## [WHAT YOU NEED TO DO]
Please repeat the records below exactly, from the first line through the line containing "Set type: small molecule perturbation", and nothing more.

## [SUPPLIED INFORMATION]
# BRD-A24021119_NCGC00183696-01_VCAP_24.0_h_10.0_um

Organism: Homo sapiens
Source: Harmonizome dataset LINCS L1000 CMAP Signatures of Differentially Expressed Genes for Small Molecules
Set type: small molecule perturbation
Association: gene-small molecule associations by differential expression of gene following small molecule perturbation
Measurement: gene expression by L1000 assay

Increased expression (157):
1060P11.3, ACKR3, ADM, AGR2, ALDOC, ANXA1, AREG, ARHGEF40, ARMCX1, ASPN, ATF3, ATP1B1, AUTS2, BEX1, BIRC2, BIRC3, BMP2, BNIP3, BTG3, CA4, CADM1, CALD1, CCDC92, CD24, CD36,
CD9, CDKN1A, CEMIP2, CERS6, CILP, CLIC4, COL10A1, COL11A1, COL5A2, COMP, COXFA4L2, CPA3, CXCL14, DDIT4, DENND5A, DESI2, DKK3, DPT, EFHD1, EGFR, EGLN3, ENC1, ENPP1, EPYC, ERBB4,
F11R, FGL2, FHL1, FN1, FOXO3, GABARAPL1, GAS7, GJA1, GLUL, GPC4, GPNMB, GSN, HERPUD1, HES1, HILPDA, HMGCS1, HSPA13, HSPB8, IGFBP7, IGKC, IGL, IL32, INHBA, INSIG1, ITM2A,
JCHAIN, JUN, KLF10, LEFTY1, LRP4, LRRC15, LTF, LYZ, MAPT, MFAP5, MGP, MMP10, MMP7, MPZL2, MSMO1, MTHFD2, MXRA5, NEDD9, NFIL3, NIBAN1, NPC1, NTRK2, NUAK1, NUPR1, OLFM1,
OMD, P4HA1, PADI2, PDE4DIP, PEG3, PELI1, PFKFB3, PGK1, PLN, PPP1R3C, PTN, QKI, RAB11FIP1, RARRES2, RASSF2, RCBTB2, RGS1, RGS13, RGS2, RHOB, SC5D, SCD, SCGB1D2, SCGB2A1, SCGB2A2,
SELE, SEMA6A, SERPINF1, SFRP4, SLC1A4, SLC2A3, SMAD7, SORL1, SOX4, SPARC, SST, STK38L, SULF1, SYBU, TENT5A, TF, THBS1, THBS2, TIMP3, TIPARP, TLE1, TMEM47, TNFAIP6, TOX3, TPSAB1,
TSC22D3, TSPAN13, TUBB2A, UGP2, VCAN, XBP1, ZFAND5

Decreased expression (96):
PNKP, DPYD, SUCLG2, JADE2, ATP5MC1, SMARCD2, TARBP1, NME3, CKS2, MICALL1, APRT, SRSF6, CDKN3, SERPINB3, RUVBL1, POLR2I, DDX10, BOP1, F12, DKC1, SERPINB4, HMGA1, NUTF2, LY6D, FJX1,
ISOC2, CLGN, MAPK13, H2BC12, H2BC12L, MRPL12, COA3, MYC, CBR1, ALDOB, TUSC3, ATF5, TDO2, RPP25, PRMT1, GNG12, IMPA2, KIF20A, HPGD, CDC20, RRS1, RPP40, CDC25B, NME1, EIF4E,
CD47, BDH1, APEH, CTPS1, WDR12, NQO1, UTP18, MAGEA3, MAP3K5, BLTP2, CHI3L1, TRIP6, ELP1, B3GNT1, TRIM14, DNPH1, RFX5, UCHL1, MRTO4, HOXA10, DCTD, SYNCRIP, TIMM13, POLE2, PFKM,
DEFB1, NUP210, DCXR, NOP56, KRT10, MAGEA6, NIPSNAP1, ABCC4, ABCB6, UBE2S, ANPEP, NHP2, PPA2, TIMM9, UBE2C, SLIRP, DHRS1, WNT5A, EML3, SRM, CA12
Organism: Homo sapiens
Source: Enrichr library LINCS L1000 Chem Pert Consensus Sigs
Set type: genes differentially expressed after treatment with a drug or compound
Resource: https://maayanlab.cloud/sigcom-lincs/#/Download

Up-regulated or higher (245):
ABCG1, ACKR3, ACTA2, ADA, ADAMTS5, ADGRE5, ADIRF, AEN, AHCY, ALCAM, ALDH1A3, ALDH5A1, AMIGO2, ANXA10, ANXA4, APLP1, ARG1, ARMCX2, ARNT2, ASCC3, ASS1, ATIC, ATP5MG, ATP5PD, ATP6V1H,
AVPI1, B4GAT1, BANK1, BAX, BCAS1, BHLHE41, BICC1, BLCAP, BTG2, CALML3, CAMK2N1, CAPN3, CAST, CAV1, CAV2, CCDC90B, CCND1, CCND2, CCNG1, CD44, CDKN1A, CEACAM1, CES2, CHAC1, CLEC2B,
CLNS1A, COX7C, CTSA, CXCL13, CXCL14, CYP26B1, CYTL1, DALRD3, DDB2, DDIT4, DDX21, DGKA, DNAJA3, DOK5, DRAM1, DSP, DUSP4, DUSP6, EEF1A2, ENPP4, EPS8L2, ERAP1, ERGIC3, FAM162A, FAS,
FDXR, FHL2, FIG4, FLG, G0S2, GALNT11, GCC2, GDF15, GNAI1, GNG11, GOLGA8A, GPR87, GRAMD2B, GREM1, GRN, GSDME, GSPT2, GSTM3, HAL, HINT1, HNMT, HPGD, HSD17B2, HSPA8, IFRD2,
IGF1R, INA, INHBB, ITGA3, ITM2C, JUP, KRT1, KRT10, KRT14, KRT17, KRT23, KRT8, LANCL1, LGALS3BP, LIPA, LITAF, LOX, LOXL2, LRP10, LYPD3, LYPLA1, MDM2, MFAP3L, MGMT, MICALL1,
MOSPD1, MRPL15, MT1X, MT2A, MTCL1, MUC5AC, MVP, MXI1, MYBPC1, MYLK, NDN, NFATC3, NIT2, NKX2-2, NNMT, NOTCH1, NPDC1, NSG1, ORAI3, P2RX5, PAM, PBLD, PDCD4, PDGFA, PDLIM1,
PERP, PHLDA3, PIK3C2B, PIK3R3, PLAAT3, PLEKHA5, PLPP2, PLS1, PLXNA1, PON2, POPDC3, PROS1, PRRG1, PRSS21, PSCA, PTGES, PUF60, PXDN, RAB38, RAB40B, RASGRP3, RASSF2, RFNG, RFX5, RND3,
RPS27L, RTN2, RUNX1, S100A11, S100A7, S100P, SCGB1D2, SCGB2A2, SCNN1A, SCUBE2, SDC1, SDC4, SELENOP, SELENOW, SEMA3C, SEMA5A, SERPINB3, SERPINB4, SERPINB5, SESN1, SH3YL1, SLC20A1, SLC25A6, SLC2A10, SLC2A5,
SLC30A1, SLC38A2, SLC39A14, SLC67A1, SMAD3, SNAP25, SP110, SPATA20, SPINT2, SRPX, SST, STAT3, STOM, TAC1, TBC1D9, TCN1, TFPI2, TFRC, TGIF1, TIGAR, TIMM8B, TMEM45A, TNFRSF10B, TOB1, TOX,
TP63, TPBG, TPM2, TRIAP1, TRIM22, TRIM29, TTC39A, TXNDC9, TYRP1, UGT2B15, VAMP8, WDTC1, WFDC1, WIF1, WNT5A, YPEL5, ZMAT3, ZMYND8, ZNF586, ZNF91

Down-regulated or lower (246):
CKS1B, IL7R, LMNB1, MS4A6A, YKT6, TGFBR2, MBOAT7, HJURP, CNR1, TRIP13, DEK, CXCL3, C2CD5, DCK, ZWILCH, DPM3, CTNNAL1, MELK, RAD51AP1, SQLE, AURKA, TLN1, ALDH1A1, CENPF, IGF2BP3,
PHGDH, RRM2, CDKN3, TPX2, HSPA6, HMGB1, RDH11, IFRD1, SERPINB2, PSME4, NR4A1, KIF18B, PSRC1, HMMR, MKI67, SFTPC, ZWINT, NCAPH, TOP2A, DLGAP5, WFDC2, SPDL1, KIF15, NEIL3, NEMP1,
NBL1, MUC5B, HLA-DPA1, ING3, ID2, CXCL1, SFRP1, RGCC, FCER1A, TLR4, CDC7, ASPM, HNRNPA3, DHFR, CDC25A, POLE2, EXO1, PAPOLA, PAN2, HMGB2, FOXM1, CYP51A1, CENPU, KIF23, PSIP1,
EMP3, GINS2, KIF22, LTF, BSG, INSIG1, CDC6, MMP7, SMC2, CPVL, EZH2, LBR, CHI3L1, FGL2, CDCA3, ABCA3, PTTG1, SERPINA1, SFRP4, HNRNPM, TK1, TLK2, SKP2, TIMELESS, CENPE,
TACC3, PCP4, MDC1, BORA, SLC7A11, MCM2, PIMREG, HIRA, MGP, ANP32E, BUB1B, YWHAH, SOD2, DBF4, ID4, NMU, PRDX2, EFHD2, KIF11, CCNB2, FEN1, ROBO1, KIF14, NAA15, CDC45,
CDK1, ESPL1, HP, LCN2, TMEM158, TGFBI, KCTD12, BIRC5, NCAPG, PARP2, STMN1, HMGCS1, KIF20A, MCM7, SPTSSA, CIT, KIF4A, CKAP5, GLUL, TBL1X, DTL, HLA-DRA, SERPINA3, KPNA2, MAGEB2,
MYBL2, LEF1, CD320, GLRX5, CDC25B, RFC3, MPP1, RNF167, NSD2, PRIM1, ECT2, NEK2, PLA2G2A, SMC4, TSPAN7, UBE2C, S100A8, RCBTB2, SNRK, CXCL2, SPC25, GTSE1, LSS, CD14, C3,
MSH6, EPHB2, MYBL1, RAD21, NT5DC2, NUP205, PEA15, RHOBTB3, CDCA8, CEP55, SPAG5, SHCBP1, APOLD1, PBK, VRK1, TTK, ARL8B, APOBEC3B, HLA-DRB1, CCNB1, KIF5B, G6PD, NUCKS1, UBE2S, TCF4,
OIP5, ORC6, ODC1, FAM117A, AURKB, RACGAP1, CAVIN2, CCNA2, FGF9, LPIN1, KRAS, GPER1, PAXIP1, SFTPD, POLQ, NCAPG2, CLU, BUB1, ATAD2, USP1, GINS1, CREB1, BAZ1B, GEM, CPB1,
MAD2L1, NDC80, SFTPA2, LMNB2, PRC1, CDC20, PLK1, MCM3, PGD, PRKCH, IDI1, MCM10, RPS6KA3, YME1L1, LIPG, RFC5, AMD1, DSCC1, POLD2, UBR7, STAG2

Gene list: RG-7388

## [RESPONSE]
# BRD-A24021119_NCGC00183696-01_VCAP_24.0_h_10.0_um

Organism: Homo sapiens
Source: Harmonizome dataset LINCS L1000 CMAP Signatures of Differentially Expressed Genes for Small Molecules
Set type: small molecule perturbation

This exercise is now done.